┌────────

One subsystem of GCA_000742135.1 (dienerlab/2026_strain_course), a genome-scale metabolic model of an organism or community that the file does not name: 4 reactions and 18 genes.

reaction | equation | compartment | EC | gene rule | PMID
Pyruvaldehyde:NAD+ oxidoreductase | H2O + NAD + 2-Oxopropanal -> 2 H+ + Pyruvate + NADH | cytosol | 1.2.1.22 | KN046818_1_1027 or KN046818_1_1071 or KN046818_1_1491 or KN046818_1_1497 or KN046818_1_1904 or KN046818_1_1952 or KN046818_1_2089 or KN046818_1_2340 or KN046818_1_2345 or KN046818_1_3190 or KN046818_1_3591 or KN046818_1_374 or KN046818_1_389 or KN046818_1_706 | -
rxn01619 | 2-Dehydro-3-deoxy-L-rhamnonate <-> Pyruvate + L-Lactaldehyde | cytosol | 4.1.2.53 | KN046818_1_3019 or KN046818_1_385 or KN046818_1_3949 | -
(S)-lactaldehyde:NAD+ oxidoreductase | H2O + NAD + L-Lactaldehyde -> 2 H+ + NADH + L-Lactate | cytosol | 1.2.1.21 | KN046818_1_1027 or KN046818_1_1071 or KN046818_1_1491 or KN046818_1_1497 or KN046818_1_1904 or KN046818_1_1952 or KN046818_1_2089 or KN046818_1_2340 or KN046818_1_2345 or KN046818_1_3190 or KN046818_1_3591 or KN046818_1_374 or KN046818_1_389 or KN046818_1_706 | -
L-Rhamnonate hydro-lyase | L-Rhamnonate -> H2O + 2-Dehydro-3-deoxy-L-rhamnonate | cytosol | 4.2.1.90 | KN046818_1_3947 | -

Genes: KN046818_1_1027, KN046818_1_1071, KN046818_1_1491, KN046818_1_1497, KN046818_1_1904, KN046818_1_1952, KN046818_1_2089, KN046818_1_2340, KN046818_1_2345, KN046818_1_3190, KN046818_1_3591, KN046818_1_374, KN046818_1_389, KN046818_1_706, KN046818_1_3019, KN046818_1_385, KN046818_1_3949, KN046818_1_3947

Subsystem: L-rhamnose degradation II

└────────
┌────────

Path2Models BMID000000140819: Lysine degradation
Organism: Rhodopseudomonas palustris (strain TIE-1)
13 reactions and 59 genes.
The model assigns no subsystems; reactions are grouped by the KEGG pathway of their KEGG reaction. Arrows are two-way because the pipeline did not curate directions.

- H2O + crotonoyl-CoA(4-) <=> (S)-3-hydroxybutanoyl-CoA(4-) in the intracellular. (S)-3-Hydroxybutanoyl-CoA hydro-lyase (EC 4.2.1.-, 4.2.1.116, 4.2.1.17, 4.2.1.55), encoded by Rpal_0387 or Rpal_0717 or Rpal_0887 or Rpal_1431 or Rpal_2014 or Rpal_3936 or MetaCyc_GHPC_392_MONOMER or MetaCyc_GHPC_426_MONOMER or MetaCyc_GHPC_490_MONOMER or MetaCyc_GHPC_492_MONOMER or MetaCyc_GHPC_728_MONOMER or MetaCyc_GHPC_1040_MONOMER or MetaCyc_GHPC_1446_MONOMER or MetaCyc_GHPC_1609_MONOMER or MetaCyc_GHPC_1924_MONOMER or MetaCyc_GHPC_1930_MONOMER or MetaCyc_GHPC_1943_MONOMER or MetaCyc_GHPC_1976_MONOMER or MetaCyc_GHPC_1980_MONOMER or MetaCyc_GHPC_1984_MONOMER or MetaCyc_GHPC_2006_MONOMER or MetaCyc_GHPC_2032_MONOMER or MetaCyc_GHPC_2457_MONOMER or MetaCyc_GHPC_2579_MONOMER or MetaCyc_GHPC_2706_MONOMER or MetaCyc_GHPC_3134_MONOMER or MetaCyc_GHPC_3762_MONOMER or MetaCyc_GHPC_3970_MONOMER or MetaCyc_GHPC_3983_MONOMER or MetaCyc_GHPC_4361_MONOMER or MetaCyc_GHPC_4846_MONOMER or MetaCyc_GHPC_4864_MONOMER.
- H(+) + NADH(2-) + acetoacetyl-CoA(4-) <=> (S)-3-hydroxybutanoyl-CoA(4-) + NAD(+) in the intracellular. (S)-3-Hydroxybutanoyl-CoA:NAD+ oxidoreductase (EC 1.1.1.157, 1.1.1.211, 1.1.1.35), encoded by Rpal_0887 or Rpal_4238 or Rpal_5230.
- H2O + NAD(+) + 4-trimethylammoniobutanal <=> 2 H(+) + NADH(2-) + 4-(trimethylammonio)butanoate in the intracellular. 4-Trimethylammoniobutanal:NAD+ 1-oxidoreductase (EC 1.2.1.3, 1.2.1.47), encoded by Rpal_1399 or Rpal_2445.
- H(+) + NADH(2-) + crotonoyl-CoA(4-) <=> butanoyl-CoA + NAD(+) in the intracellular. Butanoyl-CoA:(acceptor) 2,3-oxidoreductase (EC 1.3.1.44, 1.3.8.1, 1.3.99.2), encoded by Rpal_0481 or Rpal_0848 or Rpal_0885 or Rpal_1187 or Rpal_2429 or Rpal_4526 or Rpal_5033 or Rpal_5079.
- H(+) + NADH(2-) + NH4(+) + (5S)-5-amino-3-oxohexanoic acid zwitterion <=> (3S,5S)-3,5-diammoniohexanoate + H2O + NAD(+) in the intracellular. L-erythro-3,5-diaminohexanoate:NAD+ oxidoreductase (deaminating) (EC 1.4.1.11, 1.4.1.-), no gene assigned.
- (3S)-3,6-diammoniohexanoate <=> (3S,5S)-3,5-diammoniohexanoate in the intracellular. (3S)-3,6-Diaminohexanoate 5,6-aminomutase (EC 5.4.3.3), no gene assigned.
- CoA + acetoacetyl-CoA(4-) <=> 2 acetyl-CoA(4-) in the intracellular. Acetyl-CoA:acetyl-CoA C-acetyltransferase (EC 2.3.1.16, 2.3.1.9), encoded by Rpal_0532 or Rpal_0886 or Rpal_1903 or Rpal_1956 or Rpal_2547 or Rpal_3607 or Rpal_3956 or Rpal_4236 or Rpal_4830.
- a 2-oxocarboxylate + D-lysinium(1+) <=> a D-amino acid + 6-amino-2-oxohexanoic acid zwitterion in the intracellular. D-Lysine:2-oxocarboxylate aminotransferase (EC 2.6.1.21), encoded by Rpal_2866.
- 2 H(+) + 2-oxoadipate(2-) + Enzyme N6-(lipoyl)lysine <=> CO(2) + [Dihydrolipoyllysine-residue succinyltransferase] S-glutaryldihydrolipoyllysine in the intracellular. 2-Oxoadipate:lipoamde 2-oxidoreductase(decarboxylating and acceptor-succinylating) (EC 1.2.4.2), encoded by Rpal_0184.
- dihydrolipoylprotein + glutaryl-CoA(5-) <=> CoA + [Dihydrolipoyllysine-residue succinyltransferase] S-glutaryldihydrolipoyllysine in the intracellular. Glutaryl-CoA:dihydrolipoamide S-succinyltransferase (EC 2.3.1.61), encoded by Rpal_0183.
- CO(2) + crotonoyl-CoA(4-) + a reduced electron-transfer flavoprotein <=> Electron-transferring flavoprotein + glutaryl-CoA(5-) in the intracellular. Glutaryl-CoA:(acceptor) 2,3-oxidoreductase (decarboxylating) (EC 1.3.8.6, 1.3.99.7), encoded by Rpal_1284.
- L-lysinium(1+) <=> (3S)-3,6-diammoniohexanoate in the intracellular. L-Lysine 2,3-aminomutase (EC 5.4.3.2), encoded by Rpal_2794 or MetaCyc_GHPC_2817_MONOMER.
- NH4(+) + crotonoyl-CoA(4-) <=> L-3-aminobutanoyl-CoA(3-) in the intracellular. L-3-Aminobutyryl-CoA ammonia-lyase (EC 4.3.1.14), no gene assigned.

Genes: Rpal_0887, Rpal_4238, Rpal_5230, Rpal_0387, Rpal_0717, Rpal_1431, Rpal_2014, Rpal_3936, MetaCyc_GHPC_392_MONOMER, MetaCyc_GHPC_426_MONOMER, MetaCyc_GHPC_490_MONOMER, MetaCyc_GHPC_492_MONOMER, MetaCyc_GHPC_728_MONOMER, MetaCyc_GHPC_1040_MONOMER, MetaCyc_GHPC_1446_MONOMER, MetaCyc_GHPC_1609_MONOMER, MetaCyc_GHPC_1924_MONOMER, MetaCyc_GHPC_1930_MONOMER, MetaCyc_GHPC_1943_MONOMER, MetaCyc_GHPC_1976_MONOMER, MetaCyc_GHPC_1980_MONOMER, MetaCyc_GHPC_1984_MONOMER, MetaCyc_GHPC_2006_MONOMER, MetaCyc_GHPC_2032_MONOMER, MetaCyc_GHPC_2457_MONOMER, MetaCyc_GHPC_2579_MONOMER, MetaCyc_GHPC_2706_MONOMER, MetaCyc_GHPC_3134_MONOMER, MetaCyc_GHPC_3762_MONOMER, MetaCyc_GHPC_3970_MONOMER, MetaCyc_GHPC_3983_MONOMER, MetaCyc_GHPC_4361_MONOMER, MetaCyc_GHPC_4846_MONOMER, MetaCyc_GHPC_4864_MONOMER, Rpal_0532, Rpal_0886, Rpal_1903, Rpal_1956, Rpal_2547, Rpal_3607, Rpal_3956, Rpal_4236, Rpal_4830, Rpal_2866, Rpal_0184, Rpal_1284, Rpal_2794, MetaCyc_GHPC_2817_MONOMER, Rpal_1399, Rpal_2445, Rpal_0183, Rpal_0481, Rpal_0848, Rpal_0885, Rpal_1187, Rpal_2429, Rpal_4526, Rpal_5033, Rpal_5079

└────────
┌────────

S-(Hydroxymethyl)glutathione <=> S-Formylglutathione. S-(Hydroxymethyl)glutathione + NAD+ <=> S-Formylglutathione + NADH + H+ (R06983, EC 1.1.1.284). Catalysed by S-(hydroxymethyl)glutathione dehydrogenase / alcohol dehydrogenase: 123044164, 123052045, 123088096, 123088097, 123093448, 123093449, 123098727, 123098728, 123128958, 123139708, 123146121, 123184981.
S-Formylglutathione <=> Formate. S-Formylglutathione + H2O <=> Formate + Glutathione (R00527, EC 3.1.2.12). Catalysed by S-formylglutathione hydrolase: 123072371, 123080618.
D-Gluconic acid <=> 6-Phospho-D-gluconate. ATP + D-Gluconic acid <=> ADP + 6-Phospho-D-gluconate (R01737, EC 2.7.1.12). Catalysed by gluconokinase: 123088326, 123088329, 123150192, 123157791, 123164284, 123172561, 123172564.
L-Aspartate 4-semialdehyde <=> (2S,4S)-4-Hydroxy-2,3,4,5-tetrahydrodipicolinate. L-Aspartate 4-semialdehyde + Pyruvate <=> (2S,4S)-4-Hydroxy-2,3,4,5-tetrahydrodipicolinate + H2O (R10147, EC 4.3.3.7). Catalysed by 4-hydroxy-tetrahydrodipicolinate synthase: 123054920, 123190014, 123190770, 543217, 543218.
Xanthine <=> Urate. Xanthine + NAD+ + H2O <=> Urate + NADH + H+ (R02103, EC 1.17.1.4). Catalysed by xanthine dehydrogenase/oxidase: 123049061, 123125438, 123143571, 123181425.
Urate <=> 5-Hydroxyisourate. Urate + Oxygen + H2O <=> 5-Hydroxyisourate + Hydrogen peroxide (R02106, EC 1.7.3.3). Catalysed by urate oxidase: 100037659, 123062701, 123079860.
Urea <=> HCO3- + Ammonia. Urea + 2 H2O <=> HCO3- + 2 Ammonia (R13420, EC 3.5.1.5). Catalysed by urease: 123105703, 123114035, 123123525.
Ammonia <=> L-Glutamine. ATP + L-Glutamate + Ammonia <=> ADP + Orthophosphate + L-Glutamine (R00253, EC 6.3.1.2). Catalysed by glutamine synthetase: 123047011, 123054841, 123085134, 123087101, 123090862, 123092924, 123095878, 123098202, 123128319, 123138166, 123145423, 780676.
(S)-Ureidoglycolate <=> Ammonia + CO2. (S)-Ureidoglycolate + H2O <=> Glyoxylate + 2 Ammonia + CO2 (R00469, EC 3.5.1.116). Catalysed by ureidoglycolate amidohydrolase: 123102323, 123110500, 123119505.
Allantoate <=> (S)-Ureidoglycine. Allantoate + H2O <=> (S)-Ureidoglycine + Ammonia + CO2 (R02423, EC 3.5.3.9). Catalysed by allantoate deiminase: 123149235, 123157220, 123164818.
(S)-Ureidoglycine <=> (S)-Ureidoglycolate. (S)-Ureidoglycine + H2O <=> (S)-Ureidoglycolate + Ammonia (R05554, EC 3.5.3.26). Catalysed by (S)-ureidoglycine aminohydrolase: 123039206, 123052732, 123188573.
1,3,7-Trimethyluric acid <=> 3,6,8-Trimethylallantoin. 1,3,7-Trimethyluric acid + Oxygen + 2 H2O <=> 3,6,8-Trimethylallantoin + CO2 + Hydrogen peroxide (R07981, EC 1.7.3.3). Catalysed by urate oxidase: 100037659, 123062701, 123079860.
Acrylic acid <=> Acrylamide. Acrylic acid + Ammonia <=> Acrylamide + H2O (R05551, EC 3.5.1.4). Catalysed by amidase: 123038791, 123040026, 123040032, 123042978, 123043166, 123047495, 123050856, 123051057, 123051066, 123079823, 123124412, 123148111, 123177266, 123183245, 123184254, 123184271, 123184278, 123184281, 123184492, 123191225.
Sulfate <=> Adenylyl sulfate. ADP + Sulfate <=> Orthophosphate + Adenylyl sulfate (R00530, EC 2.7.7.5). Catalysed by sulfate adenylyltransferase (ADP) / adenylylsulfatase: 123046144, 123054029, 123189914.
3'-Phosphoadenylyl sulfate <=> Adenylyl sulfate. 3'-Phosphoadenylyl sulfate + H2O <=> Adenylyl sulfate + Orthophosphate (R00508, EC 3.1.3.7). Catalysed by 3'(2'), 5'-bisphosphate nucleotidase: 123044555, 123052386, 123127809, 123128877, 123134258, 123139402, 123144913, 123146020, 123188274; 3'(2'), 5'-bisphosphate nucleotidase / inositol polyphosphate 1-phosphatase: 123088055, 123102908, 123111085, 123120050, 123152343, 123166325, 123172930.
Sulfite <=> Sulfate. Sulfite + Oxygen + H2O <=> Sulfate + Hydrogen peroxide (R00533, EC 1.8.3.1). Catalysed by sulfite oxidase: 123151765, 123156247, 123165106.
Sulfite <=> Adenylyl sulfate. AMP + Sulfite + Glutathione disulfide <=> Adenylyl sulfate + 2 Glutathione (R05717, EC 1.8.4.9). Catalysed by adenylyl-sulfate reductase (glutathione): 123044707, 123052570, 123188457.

└────────

- WHAT YOU ARE ASKED TO DO
What you give back must be the stretch above, starting at the line with "Pyruvaldehyde:NAD+ oxidoreductase |" and ending at the line with "L-Rhamnonate hydro-lyase |", copied exactly.

- PROBLEM SOLUTION
Pyruvaldehyde:NAD+ oxidoreductase | H2O + NAD + 2-Oxopropanal -> 2 H+ + Pyruvate + NADH | cytosol | 1.2.1.22 | KN046818_1_1027 or KN046818_1_1071 or KN046818_1_1491 or KN046818_1_1497 or KN046818_1_1904 or KN046818_1_1952 or KN046818_1_2089 or KN046818_1_2340 or KN046818_1_2345 or KN046818_1_3190 or KN046818_1_3591 or KN046818_1_374 or KN046818_1_389 or KN046818_1_706 | -
rxn01619 | 2-Dehydro-3-deoxy-L-rhamnonate <-> Pyruvate + L-Lactaldehyde | cytosol | 4.1.2.53 | KN046818_1_3019 or KN046818_1_385 or KN046818_1_3949 | -
(S)-lactaldehyde:NAD+ oxidoreductase | H2O + NAD + L-Lactaldehyde -> 2 H+ + NADH + L-Lactate | cytosol | 1.2.1.21 | KN046818_1_1027 or KN046818_1_1071 or KN046818_1_1491 or KN046818_1_1497 or KN046818_1_1904 or KN046818_1_1952 or KN046818_1_2089 or KN046818_1_2340 or KN046818_1_2345 or KN046818_1_3190 or KN046818_1_3591 or KN046818_1_374 or KN046818_1_389 or KN046818_1_706 | -
L-Rhamnonate hydro-lyase | L-Rhamnonate -> H2O + 2-Dehydro-3-deoxy-L-rhamnonate | cytosol | 4.2.1.90 | KN046818_1_3947 | -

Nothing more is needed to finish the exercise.